● **Requirement**:
Lines from the beginning of the data below through the one containing "ZNF83, ZRANB2, ZSCAN30" are to be printed exactly as they appear.

Data in this exercise below:

Column: 41467_2019_12713_MOESM6_ESM.xlsx-flat_sets_of_top_genes-Unnamed_33
Caption: GE dataset of human DLBCL samples available at time of this analysis with 498 patients**3**  Supplementary Data 3
Genes (239): ABCA6, ABCA9, ABHD10, ADAMTS6, ADRB2, ADTRP, ALDH5A1, AMY2B, ANGPTL1, ANKRD10, AP1S3, ARHGAP17, ARHGAP24, ARK2N, ARMC8, ATP11B, ATP5F1A, ATP8B1, ATP9B, BBIP1, BCL2, BLNK, BMF, BMPR2, BSPRY, BTBD19, BTLA, C1GALT1, C3orf52, C8orf33, CAMK1D, CAMK2D, CAPN7, CBLB, CCDC191, CCDC50, CCDC88A, CCND2, CCNL1, CD72, CDC42SE2, CDKL1, CEACAM21, CHD2, CLEC2D, CLINT1, CNPY3, CNTNAP1, COL4A5, COMMD10, CREB3L2, DCAF17, DNAH11, DNAJC13, DOCK10, DPP7, DSTN, E2F5, EFCAB13, ELP2, ENDOV, ESCO1, FCRL2, FCRL5, FOXP1, FUBP1, GAB1, GABRB2, GATM, GOLGA8A, GPM6A, GPX7, GSAP, H2AC6, HACD1, HAUS1, HDHD2, HIVEP1, HSP90B1, IGF2BP3, IGLL5, IKZF1, INPP5F, IQGAP2, IRF4, KCNA3, KIAA1217, KLHL14, LAX1, LEF1, LENG8, LILRA4, LMAN1, LRRC34, MAN1A1, MBD1, MBD4, MCOLN2, METTL8, MEX3C, MFN1, MPEG1, MRPS25, MTDH, MTURN, MYNN, NAMPT, NASP, NFATC1, NFKBID, NFKBIZ, NGLY1, NIBAN3, NOL4, NPHP3, NR2C2, NSUN4, OAS1, OGT, OSBPL11, OXR1, PAK2, PARP15, PARP4, PDCD4, PDCL3, PDE4B, PELI1, PFKFB2, PGGHG, PHC3, PI4K2B, PIAS2, PIM1, PLAGL1, PLBD1, PLCL2, PMAIP1, POLI, PPP1R2, PRKCB, PTGR3, PTHLH, PTPN2, PYGO1, RAB15, RAB30, RAP1GDS1, RASA4, RASGRF1, RELCH, RHEX, RNASET2, RNF138, RNPC3, RP9, RPL17, RTTN, SEC61B, SH2D3C, SH3BP5, SHOC2, SIGLEC6, SKIL, SLA, SLC25A36, SLC2A13, SLC30A9, SLC38A1, SLC38A4, SLC9A1, SLC9A7, SMAD4, SMCHD1, SOX11, SPIB, SPTBN1, SREK1, SRP72, SSX2IP, ST6GAL1, STAMBPL1, STT3B, SYNC, TBL1XR1, TCF4, TCL1A, TENT5C, TFG, TGIF1, TLK1, TMEM154, TMEM243, TMEM268, TMX3, TOP6BL, TRAPPC8, TRIM13, TUT4, UBE2W, UGCG, USO1, USPL1, VOPP1, VPS13C, WDFY1, WDR11, WDR6, WNT3, ZBED6, ZBTB34, ZC3H11A, ZDHHC21, ZFYVE26, ZIK1, ZMYM6, ZNF10, ZNF107, ZNF138, ZNF177, ZNF19, ZNF24, ZNF256, ZNF26, ZNF266, ZNF275, ZNF397, ZNF532, ZNF549, ZNF550, ZNF571, ZNF606, ZNF614, ZNF644, ZNF800, ZNF814, ZNF83, ZRANB2, ZSCAN30

Column: 41467_2019_12713_MOESM6_ESM.xlsx-flat_sets_of_top_genes-Unnamed_34
Caption: GE dataset of human DLBCL samples available at time of this analysis with 498 patients**3**  Supplementary Data 3
Genes (442): ABCC6, ABCE1, ADCY3, AHCY, AK2, ALYREF, ANKLE1, ANKRD13D, ANKRD37, ANLN, ANP32A, ANP32E, AP2A1, ARHGAP11A, ASF1B, ASPM, ATAD2, ATAD3A, ATF5, ATIC, ATP1B3, ATP2A1, ATP5MF, ATP5PB, AUNIP, AURKA, B4GALNT4, BCAT1, BCORL1, BIRC5, BLM, BORA, BUB1, BUB1B, BUB3, BUD13, BUD23, BYSL, C18orf54, C9orf40, CACYBP, CANX, CBX2, CCDC150, CCNA2, CCNB1, CCNB2, CCNE1, CCNY, CCT5, CCT8, CDC123, CDC20, CDC25A, CDC6, CDCA2, CDCA3, CDCA7, CDK1, CDK6, CDKN3, CENPA, CENPF, CENPH, CENPU, CENPW, CEP55, CFAP298, CHAF1A, CHCHD3, CHEK1, CIMIP2A, CISD1, CKS1B, CKS2, CLEC16A, CLTA, CMC2, CMSS1, COL5A1, COX5A, CSE1L, CTPS1, CYCS, DARS1, DAZAP1, DCUN1D5, DDIAS, DDT, DDX11, DDX21, DEPDC1, DEPDC1B, DFFA, DHFR, DHX37, DHX9, DIAPH3, DKC1, DNAJA1, DSCC1, DTL, DTYMK, DUT, E2F1, E2F8, EBP, EIF2S1, EIF2S2, EIF3B, EIF4G1, EIF5A, ELOC, ENO1, ESCO2, ESPL1, ETF1, ETFA, EXO1, FANCI, FARSA, FBL, FEN1, FN1, FUOM, GATM, GCDH, GINS2, GINS3, GMNN, GNAZ, GNL2, GNL3, GPATCH4, GPI, GTPBP4, GTSE1, H1-4, H1-5, H2AC13, H2AC14, H2AC25, H2AC4, H2AC7, H2AC8, H2AX, H2AZ1, H2BC12L, H2BC14, H2BC5, H2BC9, H3C1, H4C11, H4C9, HASPIN, HBA1, HDGF, HELLS, HJURP, HMGA1, HMGB1, HMGB2, HMGB3, HMMR, HSP90AA1, HSP90B1, HSPA8, HSPA9, HSPD1, HSPE1, HSPH1, IFI27L2, IFRD2, IGF2BP3, ILF3, IMPDH2, ISY1, IZUMO1, KARS1, KHSRP, KIF11, KIF14, KIF18B, KIF20A, KIF23, KIF2C, KIFC1, KLF9, KNL1, KNSTRN, KNTC1, KPNA2, KPNB1, LDHA, LMNB1, LRRC41, LSM3, LYAR, MACIR, MAD2L1, MAT2A, MATR3, MCM10, MCM2, MCM3, MCM4, MCM6, MCM8, MELK, METTL1, METTL26, MFSD12, MIS18A, MKI67, MLLT1, MND1, MRGBP, MRPL12, MRPL3, MRPL47, MRPL51, MRPL52, MRPS18A, MRPS25, MRPS35, MRRF, MRTO4, MTFP1, MTHFD1, MTHFD2, MVK, MYBL2, NAPSA, NASP, NAT10, NCAPG, NCAPG2, NCAPH, NDC80, NDUFA12, NDUFAB1, NDUFB3, NDUFS6, NEK2, NIFK, NIPA2, NKX6-2, NLN, NLRP12, NME1, NOLC1, NOP10, NOP2, NOP56, NPM3, NSUN2, NTMT1, NUCLEOLIN, NUDC, NUDT5, NUF2, NUSAP1, ODC1, OPLAH, ORC6, PA2G4, PAICS, PAQR4, PARPBP, PBK, PCLAF, PCNA, PDCD11, PDCD5, PEG10, PES1, PFAS, PGAM1, PGP, PI4K2B, PKMYT1, PLK4, PLPPR3, PMAIP1, PMM2, PMVK, POC1A, POLD2, POLQ, POLR1C, POLR2D, POLR3G, POP7, POU2F2, PPA1, PPAN, PPAT, PPIE, PPP2CB, PPP2R5A, PRC1, PRDM8, PRDX6, PRR11, PSAT1, PSMA1, PSMA4, PSMA5, PSMA6, PSMD1, PSMD13, PSMD14, PSMD3, PSMD8, PSME3, PSMG1, PTBP1, PTMA, PTRHD1, PTTG1, PUM3, RAD18, RAD51, RANBP1, RCC1, RCCD1, RECQL4, RECQL5, RFC3, RFC4, RNASEH2C, RNF126, RPAIN, RPIA, RPL39L, RRM1, RRM2, RRP12, RRP7A, RRS1, RTRAF, RUMY2, SAC3D1, SACK1D, SAE1, SEPHS1, SERBP1, SET, SFPQ, SGO2, SHMT2, SKA3, SLC25A19, SLC25A4, SLC29A1, SLC29A2, SLC38A5, SLC7A1, SLC7A5, SMC2, SNRNP25, SNRPD1, SNRPD2, SNRPE, SNRPF, SNRPG, SOCS3, SPC24, SPC25, SRPK1, SRSF2, SSRP1, ST6GALNAC4, STC2, STIP1, STMN1, SUMO2, SYNCRIP, TCF3, TCOF1, TERT, TEX30, TFDP1, TFRC, TICRR, TIMELESS, TIMM13, TIMM50, TIMM8A, TIPIN, TMEM38A, TMEM97, TOMM40, TOMM5, TOP2A, TPX2, TRAP1, TREX2, TRIM28, TRIP13, TRMT6, TRMU, TROAP, TRPM4, TSLIG3A, TSNAX, TSR3, TUBA1B, TUBB, TUBB4B, TUBG1, TYMS, U2SURP, UBALD2, UBE2C, UBE2N, UBE2S, UBE2T, UHRF1, UNG, UTP11, UTP4, VDAC1, VRK1, WDHD1, WDR12, WDR76, WDR83, WNT6, XRCC5, YBX1, YME1L1, YWHAG, YY1, ZBTB17, ZNF511, ZNF593, ZNHIT2, ZNRD2, ZPR1, ZWILCH, ZWINT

End of Data in this exercise.

● **Response box**:
Column: 41467_2019_12713_MOESM6_ESM.xlsx-flat_sets_of_top_genes-Unnamed_33
Caption: GE dataset of human DLBCL samples available at time of this analysis with 498 patients**3**  Supplementary Data 3
Genes (239): ABCA6, ABCA9, ABHD10, ADAMTS6, ADRB2, ADTRP, ALDH5A1, AMY2B, ANGPTL1, ANKRD10, AP1S3, ARHGAP17, ARHGAP24, ARK2N, ARMC8, ATP11B, ATP5F1A, ATP8B1, ATP9B, BBIP1, BCL2, BLNK, BMF, BMPR2, BSPRY, BTBD19, BTLA, C1GALT1, C3orf52, C8orf33, CAMK1D, CAMK2D, CAPN7, CBLB, CCDC191, CCDC50, CCDC88A, CCND2, CCNL1, CD72, CDC42SE2, CDKL1, CEACAM21, CHD2, CLEC2D, CLINT1, CNPY3, CNTNAP1, COL4A5, COMMD10, CREB3L2, DCAF17, DNAH11, DNAJC13, DOCK10, DPP7, DSTN, E2F5, EFCAB13, ELP2, ENDOV, ESCO1, FCRL2, FCRL5, FOXP1, FUBP1, GAB1, GABRB2, GATM, GOLGA8A, GPM6A, GPX7, GSAP, H2AC6, HACD1, HAUS1, HDHD2, HIVEP1, HSP90B1, IGF2BP3, IGLL5, IKZF1, INPP5F, IQGAP2, IRF4, KCNA3, KIAA1217, KLHL14, LAX1, LEF1, LENG8, LILRA4, LMAN1, LRRC34, MAN1A1, MBD1, MBD4, MCOLN2, METTL8, MEX3C, MFN1, MPEG1, MRPS25, MTDH, MTURN, MYNN, NAMPT, NASP, NFATC1, NFKBID, NFKBIZ, NGLY1, NIBAN3, NOL4, NPHP3, NR2C2, NSUN4, OAS1, OGT, OSBPL11, OXR1, PAK2, PARP15, PARP4, PDCD4, PDCL3, PDE4B, PELI1, PFKFB2, PGGHG, PHC3, PI4K2B, PIAS2, PIM1, PLAGL1, PLBD1, PLCL2, PMAIP1, POLI, PPP1R2, PRKCB, PTGR3, PTHLH, PTPN2, PYGO1, RAB15, RAB30, RAP1GDS1, RASA4, RASGRF1, RELCH, RHEX, RNASET2, RNF138, RNPC3, RP9, RPL17, RTTN, SEC61B, SH2D3C, SH3BP5, SHOC2, SIGLEC6, SKIL, SLA, SLC25A36, SLC2A13, SLC30A9, SLC38A1, SLC38A4, SLC9A1, SLC9A7, SMAD4, SMCHD1, SOX11, SPIB, SPTBN1, SREK1, SRP72, SSX2IP, ST6GAL1, STAMBPL1, STT3B, SYNC, TBL1XR1, TCF4, TCL1A, TENT5C, TFG, TGIF1, TLK1, TMEM154, TMEM243, TMEM268, TMX3, TOP6BL, TRAPPC8, TRIM13, TUT4, UBE2W, UGCG, USO1, USPL1, VOPP1, VPS13C, WDFY1, WDR11, WDR6, WNT3, ZBED6, ZBTB34, ZC3H11A, ZDHHC21, ZFYVE26, ZIK1, ZMYM6, ZNF10, ZNF107, ZNF138, ZNF177, ZNF19, ZNF24, ZNF256, ZNF26, ZNF266, ZNF275, ZNF397, ZNF532, ZNF549, ZNF550, ZNF571, ZNF606, ZNF614, ZNF644, ZNF800, ZNF814, ZNF83, ZRANB2, ZSCAN30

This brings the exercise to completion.